> Work order:
Look through the data below for the line with "The model file" and the line with "reaction | equation", then output those two and all lines in between, exactly as written.

==== Extracted material

Aldehyde:NADP+ oxidoreductase | 2 H+ + NADPH + phenylacetate ⇌ H2O + NADP+ + phenylacetaldehyde | mitochondria | 1.2.1.5 | ALDH3B1 or ALDH3A1 or ALDH3B2 or ALDH1A3 | 17379813, 18621017
iodide:hydrogen-peroxide oxidoreductase | 2 H+ + H2O2 + 2 iodide → 2 H2O + iodine | cytosol | 1.11.1.8 | TPO | -
MAR08543 | 3-iodo-L-tyrosine + iodine → 3,5-diiodo-L-tyrosine + H+ + iodide | cytosol | 1.11.1.8 | TPO | -
MAR08544 | iodine + tyrosine → 3-iodo-L-tyrosine + H+ + iodide | cytosol | 1.11.1.8 | TPO | -
MAR08533 | 2 2-carboxy-2,3-dihydro-5,6-dihydroxyindole + O2 → 2 H2O + 2 L-dopachrome | cytosol | 1.14.18.1 | TYR | -
MAR03599 | H+ + L-dopachrome + NADH ⇌ 2-carboxy-2,3-dihydro-5,6-dihydroxyindole + NAD+ | cytosol | - | - | 11744399
L-Dopachrome Decarboxylation | H+ + L-dopachrome → CO2 + dopaminochrome | cytosol | - | - | 23683503
2, 3-Dihydro-1H-Indole-5, 6-Dione Tautomerization | 2,3-Dihydro-1H-Indole-5,6-Dione ⇌ dopaminochrome | cytosol | - | - | -
Tyrosinase: 5, 6-Dihydroxyindole Oxygen Oxidoreductase | 2 dopaminochrome + O2 → 2 H2O + 2 indole-5,6-quinone | cytosol | 1.14.18.1 | TYR | 24548101
MAR08540 | 5,6-dihydroxyindole-2-carboxylate + O2 + indole-5,6-quinone → H2O + eumelanin | cytosol | - | - | -
Leukoaminochrome Autoxidation | leukoaminochrome + O2 → H2O2 + 2,3-Dihydro-1H-Indole-5,6-Dione | cytosol | - | - | 22966478
Dt-Diaphorase: NADP Quinone Oxireductase | H+ + NADPH + 2,3-Dihydro-1H-Indole-5,6-Dione → leukoaminochrome + NADP+ | cytosol | - | NQO1 | 22966478
Dt-Diaphorase: NAD Quinone Oxireductase | H+ + NADH + 2,3-Dihydro-1H-Indole-5,6-Dione → leukoaminochrome + NAD+ | cytosol | - | NQO1 | 22966478
2, 3-Dihydro-1H-Indole-5, 6-Dione Glutathione Conjugation | GSH + 2,3-Dihydro-1H-Indole-5,6-Dione ⇌ 4-S-Glutathionyl-5,6-Dihydroxyindoline | cytosol | 2.5.1.18 | GSTM2 | 24548101

Genes: HMGCL, DDC, AOC1, MAOB, AOC3, AOC2, MAOA, ALDH3B1, ALDH3A1, ALDH3B2, ALDH1A3, AOX1, TPO, SULT1A1, SULT1A2, SULT1A4, SULT1A3, DUOX1, DUOX2, ADHFE1, ADH6, ADH1A, ADH7, ADH1B, ADH5, ADH4, ADH1C, TYR, TH, TYRP1, STS, UGT1A1, UGT2B10, UGT2B28, UGT2B4, UGT1A6, UGT2B7, UGT2B15, UGT2B17, UGT2B11, UGT1A5, UGT1A9, UGT1A10, UGT1A3, UGT1A7, UGT1A4, GSTK1, MPO, PRDX6, GPT2, GPT, CHPF, CHSY1, CSGALNACT1, CSGALNACT2, CHSY3, AKR1A1, GGT5, NQO1, GSTM2
One subsystem of bin_26_operams (gzampieri/coco_paper), a genome-scale metabolic model of an organism or community that the file does not name: 6 reactions and 13 genes.
The model file names no subsystems; reactions are grouped by the subsystem or pathway that their identifiers have in BiGG, VMH, KEGG or MetaCyc.

reaction | equation | compartment | EC | gene rule | PMID
Fumarate reductase / succinate dehydrogenase (irreversible) (periplasmic, membrane potential dissipating) | Menaquinone 8 [cytosol] + Succinate [cytosol] + 2 H+ [periplasm] → Fumarate [cytosol] + 2 H+ [cytosol] + Menaquinol 8 [cytosol] | several | - | bin_26_operams__6_56 and bin_26_operams__6_57 | -
Inositol 2-dehydrogenase | Myo-Inositol + NAD+ → H+ + NADH + 2-Inosose | cytosol | 1.1.1.18 | bin_26_operams__3_3 | -
2-ketoglutarate ferredoxin oxidoreductase | 2-Oxoglutarate + CoA + Ferredoxin (oxidized form 4:2) → CO2 + H+ + Succinyl-CoA + Ferredoxin (reduced form 4:2) | cytosol | - | bin_26_operams__3_135 and bin_26_operams__3_136 and bin_26_operams__3_137 and bin_26_operams__3_138 | -
POR2 | CoA + Pyruvate + 2 Ferredoxin (oxidized) 2[4Fe-4S] → Acetyl-CoA + CO2 + H+ + 2 Ferredoxin (reduced) 2[4Fe-4S] | cytosol | - | bin_26_operams__7_84 and bin_26_operams__7_85 and bin_26_operams__7_87 | -
POR3 | 2-Oxobutanoate + CoA + 2 Ferredoxin (oxidized) 2[4Fe-4S] → CO2 + H+ + Propanoyl-CoA + 2 Ferredoxin (reduced) 2[4Fe-4S] | cytosol | - | (bin_26_operams__3_172 and bin_26_operams__3_173 and bin_26_operams__3_174) or (bin_26_operams__7_84 and bin_26_operams__7_85 and bin_26_operams__7_87) | -
VOR | 3-Methyl-2-oxobutanoate + CoA + 2 Ferredoxin (oxidized) 2[4Fe-4S] → CO2 + H+ + Isobutyryl-CoA + 2 Ferredoxin (reduced) 2[4Fe-4S] | cytosol | - | bin_26_operams__3_172 and bin_26_operams__3_173 and bin_26_operams__3_174 | -

Subsystem: Central Metabolism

========

> Reply:
The model file names no subsystems; reactions are grouped by the subsystem or pathway that their identifiers have in BiGG, VMH, KEGG or MetaCyc.

reaction | equation | compartment | EC | gene rule | PMID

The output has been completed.